Fenomena ini terlihat jelas dalam masyarakat yang plural seperti Indonesia. Keberagaman yang seharusnya menjadi kekayaan sering kali dijadikan alasan untuk menyingkirkan kelompok tertentu. Identitas agama, suku, gender, atau kondisi fisik justru menjadi pembatas kesempatan dan pintu masuk diskriminasi. Luka sosial lahir ketika identitas yang melekat pada diri seseorang dianggap sebagai alasan untuk menolak keberadaannya dalam ruang sosial, politik, dan ekonomi.

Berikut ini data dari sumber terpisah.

- N-Succinyl-LL-2,6-diaminoheptanedioate <=> LL-2,6-Diaminoheptanedioate. N-Succinyl-LL-2,6-diaminoheptanedioate + H2O <=> Succinate + LL-2,6-Diaminoheptanedioate (R02734, EC 3.5.1.18). Catalysed by succinyl-diaminopimelate desuccinylase: dapE (FJ709_10845).
- LL-2,6-Diaminoheptanedioate <=> meso-2,6-Diaminoheptanedioate (R02735, EC 5.1.1.7). Catalysed by diaminopimelate epimerase: dapF (FJ709_02125).
- meso-2,6-Diaminoheptanedioate <=> L-Lysine. meso-2,6-Diaminoheptanedioate <=> L-Lysine + CO2 (R00451, EC 4.1.1.20). Catalysed by diaminopimelate decarboxylase: lysA (FJ709_02120).
- 3-Hydroxy-3-(4-methylpent-3-en-1-yl)glutaryl-CoA <=> 7-Methyl-3-oxo-6-octenoyl-CoA. 3-Hydroxy-3-(4-methylpent-3-en-1-yl)glutaryl-CoA <=> 7-Methyl-3-oxo-6-octenoyl-CoA + Acetate (R08090, EC 4.1.3.4). Catalysed by hydroxymethylglutaryl-CoA lyase: FJ709_12565.
- 7-Methyl-3-oxo-6-octenoyl-CoA <=> 5-Methylhex-4-enoyl-CoA + Acetyl-CoA. 7-Methyl-3-oxo-6-octenoyl-CoA + CoA <=> 5-Methylhex-4-enoyl-CoA + Acetyl-CoA (R08091, EC 2.3.1.16). Catalysed by acetyl-CoA acyltransferase: FJ709_08760, fadA, fadI.
- (2E)-5-Methylhexa-2,4-dienoyl-CoA <=> 3-Hydroxy-5-methylhex-4-enoyl-CoA. (2E)-5-Methylhexa-2,4-dienoyl-CoA + H2O <=> 3-Hydroxy-5-methylhex-4-enoyl-CoA (R08093, EC 4.2.1.17). Catalysed by 3-hydroxyacyl-CoA dehydrogenase / enoyl-CoA hydratase / 3-hydroxybutyryl-CoA epimerase: fadJ; 3-hydroxyacyl-CoA dehydrogenase / enoyl-CoA hydratase / 3-hydroxybutyryl-CoA epimerase / enoyl-CoA isomerase: fadB.
- 3-Hydroxy-5-methylhex-4-enoyl-CoA <=> 5-Methyl-3-oxo-4-hexenoyl-CoA. 3-Hydroxy-5-methylhex-4-enoyl-CoA + NAD+ <=> 5-Methyl-3-oxo-4-hexenoyl-CoA + NADH + H+ (R08094, EC 1.1.1.35). Catalysed by 3-hydroxyacyl-CoA dehydrogenase / enoyl-CoA hydratase / 3-hydroxybutyryl-CoA epimerase: fadJ; 3-hydroxyacyl-CoA dehydrogenase / enoyl-CoA hydratase / 3-hydroxybutyryl-CoA epimerase / enoyl-CoA isomerase: fadB.
- 5-Methyl-3-oxo-4-hexenoyl-CoA <=> 3-Methylcrotonyl-CoA. 5-Methyl-3-oxo-4-hexenoyl-CoA + CoA <=> 3-Methylcrotonyl-CoA + Acetyl-CoA (R08095, EC 2.3.1.16). Catalysed by acetyl-CoA acyltransferase: FJ709_08760, fadA, fadI.
- O-Phospho-L-serine <=> 3-Phosphonooxypyruvate. O-Phospho-L-serine + 2-Oxoglutarate <=> 3-Phosphonooxypyruvate + L-Glutamate (R04173, EC 2.6.1.52). Catalysed by phosphoserine aminotransferase: serC (FJ709_09845).
- 2,3,4,5-Tetrahydrodipicolinate <=> (2S,4S)-4-Hydroxy-2,3,4,5-tetrahydrodipicolinate. 2,3,4,5-Tetrahydrodipicolinate + NAD+ + H2O <=> (2S,4S)-4-Hydroxy-2,3,4,5-tetrahydrodipicolinate + NADH + H+ (R04198, EC 1.17.1.8). Catalysed by 4-hydroxy-tetrahydrodipicolinate reductase: dapB (FJ709_14855).
- 2,3,4,5-Tetrahydrodipicolinate <=> (2S,4S)-4-Hydroxy-2,3,4,5-tetrahydrodipicolinate. 2,3,4,5-Tetrahydrodipicolinate + NADP+ + H2O <=> (2S,4S)-4-Hydroxy-2,3,4,5-tetrahydrodipicolinate + NADPH + H+ (R04199, EC 1.17.1.8). Catalysed by 4-hydroxy-tetrahydrodipicolinate reductase: dapB.
- Protoanemonin <=> cis-Acetylacrylate. Protoanemonin + H2O <=> cis-Acetylacrylate (R05510, EC 3.1.1.45). Catalysed by carboxymethylenebutenolidase: FJ709_00855, FJ709_02690.
- 2,3,4,5-Tetrahydrodipicolinate <=> N-Succinyl-2-L-amino-6-oxoheptanedioate. Succinyl-CoA + 2,3,4,5-Tetrahydrodipicolinate + H2O <=> CoA + N-Succinyl-2-L-amino-6-oxoheptanedioate (R04365, EC 2.3.1.117). Catalysed by 2,3,4,5-tetrahydropyridine-2,6-dicarboxylate N-succinyltransferase: dapD (FJ709_12070).
- N-Succinyl-LL-2,6-diaminoheptanedioate <=> N-Succinyl-2-L-amino-6-oxoheptanedioate. N-Succinyl-LL-2,6-diaminoheptanedioate + 2-Oxoglutarate <=> N-Succinyl-2-L-amino-6-oxoheptanedioate + L-Glutamate (R04475, EC 2.6.1.17). Catalysed by acetylornithine/N-succinyldiaminopimelate aminotransferase: FJ709_16420.
- cis-4-Carboxymethylenebut-2-en-4-olide <=> 2-Maleylacetate. cis-4-Carboxymethylenebut-2-en-4-olide + H2O <=> 2-Maleylacetate (R03893, EC 3.1.1.45). Catalysed by carboxymethylenebutenolidase: FJ709_00855, FJ709_02690.
- Chloroacetic acid <=> Glycolate. Chloroacetic acid + H2O <=> Glycolate + Hydrochloric acid (R05287, EC 3.8.1.2). Catalysed by 2-haloacid dehalogenase: FJ709_14945.
- trans-3-Chloro-2-propene-1-ol <=> trans-3-Chloroallyl aldehyde. trans-3-Chloro-2-propene-1-ol + NAD+ <=> trans-3-Chloroallyl aldehyde + NADH + H+ (R05233, EC 1.1.1.1). Catalysed by S-(hydroxymethyl)glutathione dehydrogenase / alcohol dehydrogenase: FJ709_19495; acetaldehyde dehydrogenase / alcohol dehydrogenase: adhE; alcohol dehydrogenase: yiaY.
- cis-3-Chloro-2-propene-1-ol <=> cis-3-Chloroallyl aldehyde. cis-3-Chloro-2-propene-1-ol + NAD+ <=> cis-3-Chloroallyl aldehyde + NADH + H+ (R05234, EC 1.1.1.1). Catalysed by S-(hydroxymethyl)glutathione dehydrogenase / alcohol dehydrogenase: FJ709_19495; acetaldehyde dehydrogenase / alcohol dehydrogenase: adhE; alcohol dehydrogenase: yiaY.
- Benzoylacetyl-CoA <=> Benzoyl-CoA. Benzoylacetyl-CoA + CoA <=> Benzoyl-CoA + Acetyl-CoA (R05506, EC 2.3.1.16). Catalysed by acetyl-CoA acyltransferase: FJ709_08760, fadA, fadI.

Banyak orang tidak pernah memilih identitasnya. Seseorang tidak bisa memilih lahir dari suku tertentu, memiliki warna kulit tertentu, atau lahir dengan disabilitas. Namun, fakta bahwa identitas itu tidak dipilih sering kali tidak menghapus diskriminasi. Misalnya, stigma terhadap penyandang disabilitas masih kental di banyak tempat. Mereka dianggap “beban” atau tidak produktif, padahal dengan akses yang memadai, mereka bisa berkontribusi sama besarnya dengan orang lain.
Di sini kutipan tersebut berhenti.